Today I have been testing Biscuit, yet another web application framework in the style of Rails. This one is fairly lightweight and written in PHP. I got off to a flying start, and found I could do a fair amount without too much trouble (e.g. pulling records from the database and rendering them as HTML). The trouble started when I tried to do inserts and updates: as the system is centred on PostgreSQL, and I was using MySQL, the insert and update queries didn't work correctly out of the box. I dug around in the code and found that despite using PEAR::DB as a database layer, manual SQL statement construction was still going on. I fixed and generalised this using the PEAR::DB autoExecute methods, which will take an array of field values, keyed by field names, and construct an insert or update statement. This got everything working (at least for MySQL).

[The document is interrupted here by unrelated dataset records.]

One subsystem of CP060288 (sDiegoMart/coralme), a genome-scale metabolic model of an organism or community that the file does not name: 3 reactions and 5 genes.
The model file names no subsystems; reactions are grouped by the subsystem or pathway that their identifiers have in BiGG, VMH, KEGG or MetaCyc.

1. Glycerol-3-phosphate dehydrogenase (FAD), EC 1.1.5.3, 1.1.99.5
   FAD + Glycerol 3-phosphate → FADH2 + Dihydroxyacetone phosphate  (cytosol)
   Genes: G_PA14_24950 or G_PA14_17930

2. Inositol 2-dehydrogenase, EC 1.1.1.18
   NAD+ + Myo-Inositol → H+ + NADH + 2-Inosose  (cytosol)
   Genes: G_PA14_02930

3. 3-oxoacid CoA-transferase (Succinyl-CoA: acetoacetate), EC 2.8.3.5
   Succinyl-CoA + Acetoacetate → Succinate + Acetoacetyl-CoA  (cytosol)
   Genes: G_PA14_38660 and G_PA14_38640

Subsystem: Central Metabolism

However, the next problem occurred with validation. I could get it to sort of work, but displaying the error messages under the fields isn't straightforward. Despite using the supplied functions for this, I didn't get very far. And at this point I gave up.
It's a fairly good, neat little framework, but it feels a bit like a hobby project which isn't really designed to work across multiple databases (unlike Ruby on Rails, which does work). Plus there are some hard-coded bits and pieces in there which ought to have been generalised out more. Another missing feature is the ability to specify which field is used for the primary key: if you've got legacy tables without an field called id, you could be a bit buggered. It's this plus other niggles (like the lack of an implementation for <form> tags, no URL rewriting built in, etc.) which has driven me straight back to Rails.

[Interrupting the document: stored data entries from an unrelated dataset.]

Staphylococcus_aureus (RamanLab/Metabolic-Modelling-of-the-ISS-Microbiome): Oxidative Phosphorylation
Organism: Staphylococcus aureus
10 reactions and 15 genes.
The model file names no subsystems; reactions are grouped by the subsystem or pathway that their identifiers have in BiGG, VMH, KEGG or MetaCyc.

- 2 H+ [cytosol] + H2 [cytosol] + Ubiquinone-8 [cytosol] -> 2 H+ [extracellular space] + Ubiquinol-8 [cytosol]. hydrogenase (ubiquinone-8: 2 protons) (EC 1.18.99.1), encoded by SAOUHSC_01031.
- FADH2 + Ubiquinone-8 -> FAD + H+ + Ubiquinol-8 in the cytosol. succinate dehyrdogenase, encoded by (SAOUHSC_01105 and SAOUHSC_01104) or SAOUHSC_01103.
- NADH + H+ + 2-Demethylmenaquinone 8 -> NAD + 2-Demethylmenaquinol 8 in the cytosol. quinone reductase (EC 1.6.5.2, 1.6.5.3), encoded by SAOUHSC_00878 or SAOUHSC_00412.
- L-Lactate + Ubiquinone-8 -> Pyruvate + Ubiquinol-8 in the cytosol. lactate oxidation (EC 1.1.2.3), encoded by SAOUHSC_02922 and SAOUHSC_00206.
- 0.5 O2 [cytosol] + 2.5 H+ [cytosol] + Ubiquinol-8 [cytosol] -> H2O [cytosol] + 2.5 H+ [extracellular space] + Ubiquinone-8 [cytosol]. cytochrome oxidase bo3 (ubiquinol-8: 2.5 protons), encoded by (SAOUHSC_01032 and SAOUHSC_01031) or SAOUHSC_01103.
- 2 H+ [cytosol] + Nitrate [cytosol] + Ubiquinol-8 [cytosol] -> H2O [cytosol] + 2 H+ [extracellular space] + Nitrite [cytosol] + Ubiquinone-8 [cytosol]. Nitrate reductase (Ubiquinol-8) (EC 1.7.99.4), encoded by SAOUHSC_02680 and SAOUHSC_02679 and SAOUHSC_02678 and SAOUHSC_02681.
- 2 H+ [cytosol] + Nitrate [cytosol] + Menaquinol 8 [cytosol] <-> H2O [cytosol] + 2 H+ [extracellular space] + Nitrite [cytosol] + Menaquinone 8 [cytosol]. Nitrate reductase (Menaquinol-8), encoded by SAOUHSC_02684 or (SAOUHSC_02681 and SAOUHSC_02680 and SAOUHSC_02678 and SAOUHSC_02679).
- NADH + H+ + Menaquinone 8 -> NAD + Menaquinol 8 in the cytosol. NADH dehydrogenase (menaquinone-8 & 0 protons) (EC 1.6.5.3), encoded by SAOUHSC_00878 or SAOUHSC_00412.
- Glycerol-3-phosphate + Menaquinone 8 -> Glycerone-phosphate + Menaquinol 8 in the cytosol. glycerol-3-phosphate dehydrogenase (menaquinone-8) (EC 1.1.99.5), encoded by SAOUHSC_01278.
- L-Lactate + Menaquinone 8 -> Pyruvate + Menaquinol 8 in the cytosol. L-Lactate dehydrogenase (menaquinone) (EC 1.1.2.3), encoded by SAOUHSC_00206 and SAOUHSC_02922.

I have looked at Cake before, which is more complex, but more satisfying to use. It feels more generic, and covers more of the functionality of Rails. However, using these two has made me aware how great the documentation is for Rails. Granted, it's not perfect, but it is very, very good. Compared to this, Biscuit has a sketchy tutorial, while Cake has some fairly good documentation (though frustratingly incomplete in places). Don't underestimate the importance of documentation when deciding which open source software to use: for me, it's the number one consideration. I'd rather have a sparse piece of software with excellent documentation than something all-singing and all-dancing which I can't comprehend. Plus of course Dave Thomas' Ruby on Rails book is superb.
I'm really enjoying playing Ultracorps, and so far it's going well. At the end of turn 3, this is where I am in the rankings (out of 393 players):

Not bad, eh? Sad too, though. Plus I haven't had to deal with any real baddies yet, or opposition players (i've stayed out of their way so far).